Edouard becomes first major hurricane since 2012

On Tuesday morning at 11am EDT, Edouard was upgraded to a Category 3 hurricane (115mph).  A major hurricane is defined to be any Category 3-4-5 hurricane, and the last one was Sandy when it made landfall on eastern Cuba on October 25, 2012.

However, Edouard only held that intensity for 6 hours.  The last two major hurricanes (Sandy 2012 and Michael 2012) also each held that intensity for just 6 hours.  In one day, Hurricane Rina in October of 2011 racked up as much time as a major hurricane as all other storms combined did in the subsequent 1,064 days!
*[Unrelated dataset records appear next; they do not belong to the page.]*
Organism: Gallus gallus
Source: Gene Ontology annotations
Aspect: biological process
Evidence codes: IEA electronic annotation

Genes annotated directly: involved in, IEA (8):
- SLAIN2 (SLAIN motif family member 2)
- MAPRE3
- PRUNE1 (prune exopolyphosphatase 1)
- CAMSAP1 (calmodulin regulated spectrin associated protein 1)
- GBA2 (glucosylceramidase beta 2)
- ABL1 (ABL proto-oncogene 1, non-receptor tyrosine kinase)
- KIF21A (kinesin family member 21A)
- CAMSAP2 (calmodulin regulated spectrin associated protein family member 2)

Further genes annotated to more specific terms (19):
DRG1, FES, LOC100859468, CLIP1, FAM179B, NUMA1, AKAP9, SLAIN1, PAK1, STMN2, TUBB2B, NAV3, NME7, CDK5RAP2, CDH5, TBCD, GIT1, MAPRE1, INPP5J

GO term: regulation of microtubule polymerization
Any process that modulates the frequency, rate or extent of microtubule polymerization.
Identifier: GO:0031113
Parent terms: is a regulation of microtubule polymerization or depolymerization; is a regulation of protein polymerization; is a regulation of supramolecular fiber organization
Regulates: regulates microtubule polymerization
Child terms with annotated genes: regulation of microtubule nucleation (3); negative regulation of microtubule polymerization (6); positive regulation of microtubule polymerization (14)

Visible satellite image over Edouard from 8:45am EDT. (NASA)
As of today at 5am EDT, Edouard's intensity is back down to 90mph.  It is centered about 600 miles northeast of Bermuda and heading northeast at 20mph.
It will continue to weaken over decreasing water temperatures and increasing wind shear as it accelerates to the northeast toward the Azores.

Edouard's activity brings the seasonal ACE (Accumulated Cyclone Energy) up to about 52% of average for this date.  So although 4 out of the 5 storms became hurricanes so far, the overall numbers and intensities are falling well short of average.

Only 1 of the 4 hurricanes made landfall anywhere (Arthur), but NONE of them have existed in the tropics!!  All four hurricanes formed north of 24N, a sign that the weak El Nino is suppressing activity in the tropical Atlantic, as expected.  The figure below shows the typical influence of El Nino on hurricane activity in the East Pacific and in the Atlantic... 2014 couldn't fit this any more perfectly!

Typical influence of El NiƱo on Pacific and Atlantic seasonal hurricane activity. (NOAA)
Elsewhere across the basin, there's an easterly wave about to exit the African coast today, and models generally develop it over the next few days, but not very aggressively.